En ce temps-là, la réglementation prévoyait une suspension maximale de
deux ans pour trois « no shows » en 18 mois. Depuis
code mondial antidopage de 2015, la dite durée a été ramenée à 12 mois. Pour
corser le tout et indiquer l’inquiétude de l’athlète, le Daily Mail
fait état d'un échange de correspondances entre l'athlète (s'inquiétant sur les
conséquences de ces deux absences et d'une éventuelle suspension) et Alberto
Salazar qui lui répond (le 5 mai 2011): « Si tu rates encore un
test, ils vont te pendre ». Une réponse qui laisse à penser qu’Alberto
Salazar est un entraîneur « clean » qui ne plonge pas
dans les affaires de dopage.
Mais, ainsi que nous l’avons écrit à propos d’Aden Jama, la réussite
fait naitre la suspicion. Depuis 2004, son protégé l’Américain Galen Rupp
survole le demi-fond long avec d’abord ses records juniors des USA -3 000 m
(7.49.16), du 5 000 m (13.37.91) et du 10 000 m (28.15.52) - puis sa longue
série ininterrompue (depuis 2009) de titres nationaux. Ses records personnels
(tout comme ceux de Mo Farah, son partenaire d’entraînement) affolent les
commentateurs et inspirent le doute (5
000 m : 12. 58.90, le 2 juin 2012 ; 10 000 m 26. 44.36 le 30 mai
2014 ; 1 500 m : 3. 34.15, le 5 septembre 2014 ; marathon :
2 h 11 min 12 s le 13 février 2016).

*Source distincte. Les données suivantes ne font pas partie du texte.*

Source: Rummagene, which extracts columns of genes from supplementary tables. Genes are given as human symbols even where the study used another organism, and not in the table's order.

Genes (29): RSPO1, LCORL, UBIAD1, BMP7, ADAMTS3, MTOR, NHSL1, KAZALD1, HUS1, PDGFRA, COL5A1, CMPK1, USP1, FGF9, SOX2, RNLS, ADAMTS7, HMGA2, THBS4, STON2, IGF2, ADAMTS20, RBP3, FBN1, STXBP6, MAPRE2, INTS6, LMX1B, COL6A1
Column: 42003_2020_802_MOESM8_ESM.xlsx-sheet1-Unnamed_4; 42003_2020_802_MOESM9_ESM.xlsx-Supplementary_data_7-Unnamed_4
Caption: in human ocular tissues including cornea, sclera, ciliary body, or lens etc. (Supplementary Data **6**)  Supplementary Data 6

Genes (27): FBN1, FRAT2, DCAF16, PTEN, GNL2, CHRNG, CHRND, FRAT1, ADAMTS7, PRSS56, DNALI1, RSPO1, GSX2, EXOSC10, CHSY3, HDAC11, STXBP6, PGAM1, MEAF6, ADAMTS3, SFXN3, EIF4E2, MAPRE2, STON2, FBLN2, ARHGAP19, NHSL1
Column: 42003_2020_802_MOESM8_ESM.xlsx-sheet1-Unnamed_7; 42003_2020_802_MOESM9_ESM.xlsx-Supplementary_data_7-Unnamed_7
Caption: in human ocular tissues including cornea, sclera, ciliary body, or lens etc. (Supplementary Data **6**)  Supplementary Data 6

Genes (27): PDGFRA, HUS1, INTS6, MTOR, ADAMTS7, STON2, FBN1, KAZALD1, LMX1B, THBS4, RSPO1, STXBP6, IGF2, ADAMTS3, COL6A1, LCORL, COL5A1, HMGA2, FGF9, SOX2, RBP3, ADAMTS20, USP1, RNLS, BMP7, MAPRE2, NHSL1
Column: 42003_2020_Article_802.nxml--CREAM
Caption: Figure **1**  Summary of SNPs associated with corneal curvature in CREAM populations (P < 5.0 × 10−8), with replication in UK Biobank dataGENE(S)MTORRSPO1CMPK1/STILUSP1IGFBP5/TNP1CHRND/RPSS56HDAC11/FBLN1FNDC3B/GHSRSOX2LCORLPDGFRAADAMTS3RP11-125O18.1CWC27/ADAMTS6THBS4ADAMTS19/CHSY3OFCC1CASC15U6NHSL1HUS1RP11-91P17.1LMX1BCOL5A1RBP3RNLSFRAT1/FRAT2/ARHGAP19KAZALD1IGF2ADAMTS20HMGA2FGF9SNORD36INTS6STXBP6STON2FBN1ADAMTS7MAPRE2BMP7COL6A1

Genes (26): FGF9, RNLS, SOX2, FBN1, STON2, MAPRE2, PDGFRA, HMGA2, COL5A1, LCORL, ADAMTS7, RSPO1, LMX1B, IGF2, THBS4, COL6A1, MTOR, BMP7, INTS6, RBP3, ADAMTS3, HUS1, USP1, STXBP6, KAZALD1, NHSL1
Column: 42003_2020_802_MOESM5_ESM.xlsx-sheet1-Unnamed_3
Caption: using false discovery rates (FDR) set at a threshold of 1% from the Benjamini-Hochberg procedure2**3**  Supplementary Data 3

Genes (29): FBN1, MTOR, LMX1B, LCORL, INS, STXBP6, THBS4, RBP3, MAPRE2, FGF9, HMGA2, RNLS, COL5A1, PDGFRA, USP1, INTS6, CMPK1, CHRND, ADAMTS3, SOX2, STON2, BMP7, ADAMTS7, KAZALD1, HUS1, FRAT1, NHSL1, COL6A1, RSPO1
Column: 42003_2020_802_MOESM3_ESM.xlsx-Sheet_1-Unnamed_3
Caption: In the older group (n = 35,442), the top five genome-wide significant loci were RSPO**1**  Supplementary Data 1

Paper: PMC7081241
Column: PMIC-21-2000279-s005.xlsx-List_of_DAPs-Unnamed_6
Genes (838): ABCD1, ABHD10, ABRAXAS1, ACP2, ACVR1, ADGRB3, ADGRG1, AFAP1, AGO1, AGTRAP, AKAP17A, AKTIP, ANAPC4, ANGPTL4, ANGPTL6, ANKRD26, ANKRD44, ANKRD49, AOX1, AP5B1, AP5Z1, APOE, AQP3, AQP4, ARF4, ARF5, ARHGAP10, ARHGAP31, ARHGAP32, ARL3, ARMC8, ARPP19, ART4, AS3MT, ASCC2, ATAT1, ATG9A, ATP5F1D, ATP5PF, ATP5PO, ATP6V1D, ATP6V1F, ATPAF1, ATR, B2M, B3GALT6, B4GALT3, B4GAT1, BASP1, BBX, BCAP29, BCL3, BCOR, BHLHE40, BICRA, BID, BLOC1S1, BLOC1S3, BLTP3A, BMAL1, BNIP3, BORCS7, BPIFA2, BRF1, BRIX1, BRK1, BSDC1, C11orf96, C12orf57, C1orf116, C1orf50, C2orf76, C3, C5orf22, C6orf132, C6orf47, CA9, CAB39, CACTIN, CALR, CAMSAP2, CAPN5, CAPZA1, CARD19, CASP8, CASTOR2, CAV1, CBLL1, CBX2, CCDC8, CCDC81, CCDC88A, CCDC88C, CCDC90B, CCN2, CD46, CD59, CD81, CDC16, CDC26, CDR2L, CEACAM5, CEACAM6, CENPF, CEP128, CEP135, CEP152, CEP41, CEP55, CEP85, CERS4, CERS6, CGGBP1, CHCHD4, CHLSN, CHMP5, CHORDC1, CIAO2B, CIRBP, CISD1, CIZ1, CLDN18, CLDN6, CLDN7, CNBP, CNN2, CNTN1, COA3, COA7, COG8, COL21A1, COL8A1, COLGALT1, COMMD2, COQ10A, CORO1B, COX14, COX7A2, COX7C, COXFA4, COXFA4L2, CP, CPSF4, CPTP, CRABP2, CREG1, CRIP1, CRIP2, CRIPT, CS, CSNK1E, CSRP1, CSTB, CTNNBIP1, CTSA, CTSE, CTSO, CTTN, CXCL17, CXXC5, CYP26B1, CYP2S1, DAAM2, DCAF8, DDX19B, DEGS1, DELE1, DENND3, DERL2, DGKZ, DHRS7, DHRSX, DHX37, DIPK1B, DKK3, DMD, DNAJA4, DNAJC14, DNAJC15, DNAJC30, DNMBP, DOCK8, DOK1, DPAGT1, DPY19L1, DROSHA, DTX2, DUS1L, DUSP6, DVL2, DXO, DYNC1I2, DYSF, E4F1, EARS2, EDEM1, EFHD1, EFHD2, EIF4E2, ELF1, ELMOD2, ELOVL1, ELP4, ENO2, ENPEP, ENTR1, EPB41L2, EPC2, EPHA2, ERCC5, ERICH1, ERO1A, ESD, ESS2, ETFA, EVA1A, EVC, FAF1, FAM107B, FAM120C, FAM169A, FAM76A, FAM89A, FASTKD1, FAT4, FBH1, FBLL1, FBRSL1, FBXL4, FBXO31, FCHSD1, FDPS, FHIP2B, FIBP, FIG4, FKBP7, FKBP8, FKBP9, FN3K, FNIP2, FNTA, FNTB, FOCAD, FOXJ3, FPGT, FRMD4A, FUCA2, FUS, G3BP1, G3BP2, GAB1, GALNT5, GAR1, GAREM1, GCLM, GDPD3, GEMIN2, GEMIN6, GET4, GFPT1, GGCX, GGH, GGPS1, GINS4, GLCE, GLO1, GLTP, GNG5, GOLPH3, GOLPH3L, GORAB, GORASP1, GORASP2, GPATCH11, GPATCH4, GPCPD1, GPNMB, GRK6, GRPEL2, GSKIP, GSPT2, GSTT2B, GTF2IRD1, GTPBP3, H1-0, H1-2, H2AC14, H2AC20, H2AC21, H2AX, H2BC12, H2BC14, H2BC15, H2BC26, H2BC5, H2BC9, HABP4, HAT1, HAUS4, HCCS, HDAC2, HDDC3, HDGF, HDGFL3, HDHD2, HELZ, HIGD1A, HILPDA, HKDC1, HLA-DPB1, HLA-DQB1, HMGA2, HMGCL, HMGN2, HMGN3, HMGN5, HMGXB4, HNRNPA1L2, HPDL, HPS1, HSD3B7, HSPA13, HSPA2, HYDIN, ICA1, ID1, IFI30, IFT57, IGF2, IGFBP4, IGFBP5, IGFL2, IGSF10, INAFM2, ING2, INIP, INPP5A, INPP5F, INS, INTS5, IRF3, IRF6, IRX2, ITGB4, ITM2C, ITPK1, JPT1, KAT7, KDM3A, KGD4, KIF18B, KIF22, KLF16, KYAT1, L3MBTL3, LACTB, LACTB2, LAMB4, LAMP2, LAMTOR5, LARP4, LATS1, LCOR, LIG1, LIPA, LIPH, LMAN2, LMAN2L, LPCAT2, LPIN2, LPIN3, LRIF1, LRRC8D, LRRK2, LSM6, LTV1, LYRM4, M6PR, MACO1, MAD2L1, MAFK, MAL2, MALT1, MANBAL, MAOB, MAP4, MAPKAPK2, MARCKS, MARCKSL1, MARK2, MAU2, MAVS, MBIP, MBTPS1, MCOLN3, MCRIP2, MDH2, MED10, MED14, MED27, MED31, MED6, MEF2D, MEN1, MFAP2, MFSD1, MGA, MGST1, MGST2, MGST3, MICU2, MIEN1, MIER1, MINK1, MISO1, MMAB, MOSPD2, MPC2, MREG, MRPL32, MRPL49, MRPL54, MRPS11, MRTFB, MSLN, MSRB1, MTFR1L, MTLN, MTMR10, MTMR12, MTMR3, MVK, MYH14, MYL6, MYO1B, MZT2A, NAPA, NCOA4, NDUFA1, NDUFA10, NDUFA11, NDUFAB1, NDUFAF1, NDUFAF6, NDUFV3, NEB, NF1, NFKBIE, NFYA, NFYB, NHSL1, NKX2-1, NME1, NMNAT1, NMU, NOMO3, NOP53, NPC2, NPRL2, NPRL3, NRCAM, NRGN, NSD1, NSDHL, NSMCE2, NT5DC3, NTPCR, NUDT16L1, NUDT19, NUDT3, NUP42, NXNL1, OR6C65, OSBPL2, OTULIN, OXA1L, PAFAH1B1, PAK6, PAXIP1, PCBP3, PCDHB3, PCSK9, PDCD7, PDE6D, PDPR, PEX14, PEX16, PFKFB1, PFN2, PGK2, PHACTR2, PHC3, PHF21A, PHOX2B, PIAS4, PIGK, PIN4, PLEKHA3, PLGRKT, PLPP2, PLPP6, PLXNA3, PLXNC1, PLXND1, PM20D2, PNCK, PNPLA2, POFUT2, POLG2, POLR1F, POLR2M, POMGNT2, POMT1, POTEE, PPARD, PPIAL4A, PPP1CC, PPP1R13B, PPP1R13L, PPP1R1B, PPP6R2, PRCC, PRDX3, PRDX4, PRKAB2, PRKAR1B, PRMT1, PRR14L, PRXL2A, PSMB2, PSMD10, PSMD8, PTBP1, PTGR3, PTPN9, PTPRA, PUM2, PWWP2A, PXYLP1, PYGL, R3HCC1, R3HDM1, RAB17, RAB27B, RAB34, RAB3A, RABIF, RALGAPA2, RASA2, RB1CC1, RBBP4, RBM14, RBM3, RBX1, RCL1, RCN1, RDH10, RELL1, REPS1, RER1, RERE, REST, REXO2, RGS12, RHBDD3, RIF1, RIT1, RMND1, RNF114, RNF138, RNF149, RNF169, RNF185, RNF214, RNF25, RNFT1, RP9, RPGRIP1, RPL14, RPL15, RPL27A, RPL29, RPL30, RPL34, RPL37A, RPL39, RPL7A, RPL9, RPP21, RPS10, RPS11, RPS13, RPS18, RPS23, RPS24, RPS26, RPS27L, RPS6KA4, RPUSD4, RRAGC, RRAS, RRP36, RRP7A, RTN3, RTN4IP1, RYR3, S100A13, S100P, SAMD4B, SAR1A, SAR1B, SDC1, SDHA, SDHAF4, SDHD, SDR16C5, SEC11C, SELENOI, SELENOK, SELENOW, SEMA3C, SEPHS1, SERF2, SERP2, SET, SH3BP5, SHTN1, SIKE1, SKIC8, SLAIN2, SLC12A8, SLC16A1, SLC16A3, SLC25A11, SLC25A36, SLC25A40, SLC27A3, SLC34A2, SLC35E1, SLC39A7, SLC67A2, SLC9A1, SLC9A2, SLPI, SLU7, SMARCAD1, SMCR8, SMG7, SMIM13, SMPDL3A, SMTN, SMYD2, SNRNP27, SNRPC, SNRPD3, SNU13, SNX13, SNX14, SNX16, SNX21, SNX25, SNX3, SNX33, SNX7, SNX8, SOD2, SOD3, SORT1, SOWAHB, SPCS1, SPIDR, SPPL2A, SRP14, SRP72, SRPX2, SRRT, SRSF5, SSBP2, SSR1, SSR3, SSU72, ST3GAL5, ST6GALNAC1, STAM2, STBD1, STK39, STRN3, STS, STX16, STX18, SUCLG1, SUMO3, SURF1, SURF2, SYF2, SYNGR2, SYPL1, SYT2, TAB3, TAF3, TAF5L, TAMM41, TANC2, TAX1BP3, TCF25, TCHP, TCN2, TCP11L1, TDRD3, TECPR1, TELO2, TFF3, TFPT, TGOLN2, THADA, THOP1, TIMM10, TIMM17B, TM2D1, TM7SF3, TMC6, TMED1, TMED2, TMED5, TMEM11, TMEM127, TMEM184C, TMEM205, TMEM245, TMEM59, TMEM63B, TMEM87B, TMEM94, TMSB4X, TMTC2, TMTC4, TMUB1, TNIP1, TNRC6B, TOM1, TOMM7, TOP2A, TOR1AIP2, TOX4, TPBG, TPD52, TPRKB, TPRN, TPX2, TRAM1, TRAPPC2B, TRAPPC2L, TRIO, TRIQK, TRIR, TRMT112, TRMT13, TSC22D4, TSLIG2, TSPAN6, TSPAN9, TTC1, TTC14, TTC19, TTN, TUBA1B, TUBB2A, TUBGCP4, TUSC3, TXNDC17, TXNRD3, TYW1B, UBA52, UBE2D3, UBE2E2, UBL5, UBTD2, UFD1, UIMC1, UQCC1, UQCRQ, USE1, USP54, UTP25, VAMP3, VAMP7, VANGL2, VGLL4, VMP1, VPS26C, VPS8, WASF3, WBP4, WDR12, WDR45, WDR7, WIF1, WRN, WWC1, WWTR1, YBEY, YIPF3, YWHAZ, ZBTB14, ZC3H12C, ZFAND1, ZFP36L2, ZFP41, ZFP82, ZMPSTE24, ZNF14, ZNF185, ZNF236, ZNF25, ZNF319, ZNF438, ZNF446, ZNF462, ZNF48, ZNF524, ZNF579, ZNF587, ZNF611, ZNF649, ZNF655, ZNF66, ZNF675, ZNF696, ZNF710, ZNF770, ZNF776, ZNF8, ZNF805, ZNF808, ZNF888, ZRANB2, ZSCAN12, ZSCAN26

Le grand écart entre le 1 500 et le
10 000 réalisé en à peine 3 mois sur deux distances ne faisant pas appel
aux mêmes qualités attirent l’attention. Il en est de même pour Farah alignant
deux records d’Europe aussi bien sur 1 500 m (3.28.81 le 19 juillet 2013 que
sur 10 000 (26.46.57 deux années plus tôt le 3 juin 2011) ainsi que des
records personnels incroyables (3 000 m en
7.32.62 le 5 juin 2016; 5 000 12.53.11 le 22 juillet 2011.
Disons également que Mo Farah n'apparaît pas dans l'enquête de l'Usada
(agence antidopage américaine), révélée en début juin 2015 par la BBC, chaîne de
télévision britannique de référence qui cible en revanche son partenaire
d'entraînement (Galen Rupp) et leur entraîneur (Alberto Salazar).